--- START ---

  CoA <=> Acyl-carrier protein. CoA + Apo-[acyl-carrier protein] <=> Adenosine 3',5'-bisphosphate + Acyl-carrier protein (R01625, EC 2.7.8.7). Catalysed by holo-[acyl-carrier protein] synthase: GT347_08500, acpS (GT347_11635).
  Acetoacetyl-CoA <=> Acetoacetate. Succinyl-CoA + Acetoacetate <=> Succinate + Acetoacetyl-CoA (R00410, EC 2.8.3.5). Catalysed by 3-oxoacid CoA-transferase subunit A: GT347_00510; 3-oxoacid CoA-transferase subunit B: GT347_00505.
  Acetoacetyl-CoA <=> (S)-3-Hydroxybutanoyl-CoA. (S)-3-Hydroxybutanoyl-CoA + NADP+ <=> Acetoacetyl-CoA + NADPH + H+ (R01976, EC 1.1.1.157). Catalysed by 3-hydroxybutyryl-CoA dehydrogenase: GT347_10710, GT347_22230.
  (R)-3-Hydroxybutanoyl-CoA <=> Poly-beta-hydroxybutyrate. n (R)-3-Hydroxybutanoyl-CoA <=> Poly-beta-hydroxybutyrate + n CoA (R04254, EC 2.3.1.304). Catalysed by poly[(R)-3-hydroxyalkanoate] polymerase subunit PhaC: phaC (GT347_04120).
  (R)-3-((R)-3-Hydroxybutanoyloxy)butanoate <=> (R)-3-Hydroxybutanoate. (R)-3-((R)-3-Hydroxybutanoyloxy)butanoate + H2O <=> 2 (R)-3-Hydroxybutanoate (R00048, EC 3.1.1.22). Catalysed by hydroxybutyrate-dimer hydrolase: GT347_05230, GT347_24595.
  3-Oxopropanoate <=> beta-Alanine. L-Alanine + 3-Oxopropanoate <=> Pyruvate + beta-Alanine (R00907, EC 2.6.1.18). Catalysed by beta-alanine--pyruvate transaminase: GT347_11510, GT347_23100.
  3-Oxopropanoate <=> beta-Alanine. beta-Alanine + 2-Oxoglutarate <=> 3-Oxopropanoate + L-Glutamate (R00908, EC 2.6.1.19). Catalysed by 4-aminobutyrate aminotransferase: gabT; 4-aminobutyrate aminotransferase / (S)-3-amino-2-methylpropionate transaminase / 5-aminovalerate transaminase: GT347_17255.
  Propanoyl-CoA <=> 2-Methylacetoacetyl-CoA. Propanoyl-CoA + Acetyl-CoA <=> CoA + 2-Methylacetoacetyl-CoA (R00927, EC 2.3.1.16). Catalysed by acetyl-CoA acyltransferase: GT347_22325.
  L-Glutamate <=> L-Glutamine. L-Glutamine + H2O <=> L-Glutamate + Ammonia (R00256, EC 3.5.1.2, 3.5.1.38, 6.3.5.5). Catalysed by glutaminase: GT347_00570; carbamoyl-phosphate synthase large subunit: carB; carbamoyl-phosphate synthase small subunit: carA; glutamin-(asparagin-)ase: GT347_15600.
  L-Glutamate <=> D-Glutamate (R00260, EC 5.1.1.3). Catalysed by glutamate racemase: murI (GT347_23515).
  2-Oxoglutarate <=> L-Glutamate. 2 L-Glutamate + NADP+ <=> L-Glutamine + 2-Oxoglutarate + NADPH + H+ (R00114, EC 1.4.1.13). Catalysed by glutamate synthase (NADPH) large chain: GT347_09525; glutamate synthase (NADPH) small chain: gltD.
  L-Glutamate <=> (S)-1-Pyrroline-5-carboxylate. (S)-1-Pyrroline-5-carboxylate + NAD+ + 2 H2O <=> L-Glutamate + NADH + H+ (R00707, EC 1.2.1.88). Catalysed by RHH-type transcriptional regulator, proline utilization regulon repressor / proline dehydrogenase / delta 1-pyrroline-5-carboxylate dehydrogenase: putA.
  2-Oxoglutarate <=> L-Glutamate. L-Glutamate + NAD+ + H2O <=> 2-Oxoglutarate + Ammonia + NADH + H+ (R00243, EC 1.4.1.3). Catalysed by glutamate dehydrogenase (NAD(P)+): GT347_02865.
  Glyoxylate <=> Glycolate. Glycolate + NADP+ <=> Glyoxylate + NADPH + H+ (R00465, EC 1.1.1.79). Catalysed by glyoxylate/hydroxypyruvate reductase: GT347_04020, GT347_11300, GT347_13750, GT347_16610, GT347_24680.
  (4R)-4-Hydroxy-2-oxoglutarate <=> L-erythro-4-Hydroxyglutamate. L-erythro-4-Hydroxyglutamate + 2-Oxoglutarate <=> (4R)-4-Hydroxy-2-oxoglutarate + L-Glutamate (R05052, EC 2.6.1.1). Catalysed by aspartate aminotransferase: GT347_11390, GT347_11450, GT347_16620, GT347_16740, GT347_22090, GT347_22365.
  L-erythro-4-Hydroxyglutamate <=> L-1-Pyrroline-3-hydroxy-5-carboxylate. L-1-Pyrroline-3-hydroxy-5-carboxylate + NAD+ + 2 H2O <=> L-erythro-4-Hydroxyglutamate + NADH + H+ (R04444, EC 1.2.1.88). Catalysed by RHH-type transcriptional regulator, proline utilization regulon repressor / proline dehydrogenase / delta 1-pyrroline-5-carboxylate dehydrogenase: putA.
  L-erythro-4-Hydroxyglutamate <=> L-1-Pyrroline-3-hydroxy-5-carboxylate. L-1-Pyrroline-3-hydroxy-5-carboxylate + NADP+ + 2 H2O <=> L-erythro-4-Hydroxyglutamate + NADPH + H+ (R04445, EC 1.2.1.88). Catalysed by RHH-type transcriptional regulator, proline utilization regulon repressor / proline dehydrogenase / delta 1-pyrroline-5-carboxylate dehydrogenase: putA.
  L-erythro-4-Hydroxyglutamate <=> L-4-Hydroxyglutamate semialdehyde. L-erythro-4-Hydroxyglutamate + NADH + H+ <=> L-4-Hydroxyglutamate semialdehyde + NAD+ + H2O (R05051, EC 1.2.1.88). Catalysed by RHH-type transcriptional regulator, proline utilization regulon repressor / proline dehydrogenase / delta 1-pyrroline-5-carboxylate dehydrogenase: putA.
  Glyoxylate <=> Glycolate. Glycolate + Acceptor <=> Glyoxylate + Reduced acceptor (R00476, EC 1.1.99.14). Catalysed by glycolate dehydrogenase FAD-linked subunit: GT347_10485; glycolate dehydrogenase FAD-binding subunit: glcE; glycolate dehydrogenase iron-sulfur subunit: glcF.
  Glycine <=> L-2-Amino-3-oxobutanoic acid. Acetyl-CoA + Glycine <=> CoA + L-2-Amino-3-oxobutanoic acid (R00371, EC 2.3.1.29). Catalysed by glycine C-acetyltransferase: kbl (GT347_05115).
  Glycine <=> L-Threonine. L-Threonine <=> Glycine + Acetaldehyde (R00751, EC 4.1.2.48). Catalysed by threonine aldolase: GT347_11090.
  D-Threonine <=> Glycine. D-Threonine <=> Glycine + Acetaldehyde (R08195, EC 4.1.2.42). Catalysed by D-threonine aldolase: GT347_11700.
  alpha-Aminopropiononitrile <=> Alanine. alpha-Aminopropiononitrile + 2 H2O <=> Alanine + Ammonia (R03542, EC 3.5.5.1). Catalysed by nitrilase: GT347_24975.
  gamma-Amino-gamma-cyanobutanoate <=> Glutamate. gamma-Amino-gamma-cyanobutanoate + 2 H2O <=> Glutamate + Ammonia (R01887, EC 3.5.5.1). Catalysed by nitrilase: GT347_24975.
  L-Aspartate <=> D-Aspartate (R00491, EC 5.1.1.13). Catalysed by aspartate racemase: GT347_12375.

--- END ---

TASK PROMPT >> Your reply must contain exactly the lines from the first line of the data through the line holding "Acetoacetyl-CoA <=> (S)-3-Hydroxybutanoyl-CoA.", and nothing more.

RESPONSE AREA >>
  CoA <=> Acyl-carrier protein. CoA + Apo-[acyl-carrier protein] <=> Adenosine 3',5'-bisphosphate + Acyl-carrier protein (R01625, EC 2.7.8.7). Catalysed by holo-[acyl-carrier protein] synthase: GT347_08500, acpS (GT347_11635).
  Acetoacetyl-CoA <=> Acetoacetate. Succinyl-CoA + Acetoacetate <=> Succinate + Acetoacetyl-CoA (R00410, EC 2.8.3.5). Catalysed by 3-oxoacid CoA-transferase subunit A: GT347_00510; 3-oxoacid CoA-transferase subunit B: GT347_00505.
  Acetoacetyl-CoA <=> (S)-3-Hydroxybutanoyl-CoA. (S)-3-Hydroxybutanoyl-CoA + NADP+ <=> Acetoacetyl-CoA + NADPH + H+ (R01976, EC 1.1.1.157). Catalysed by 3-hydroxybutyryl-CoA dehydrogenase: GT347_10710, GT347_22230.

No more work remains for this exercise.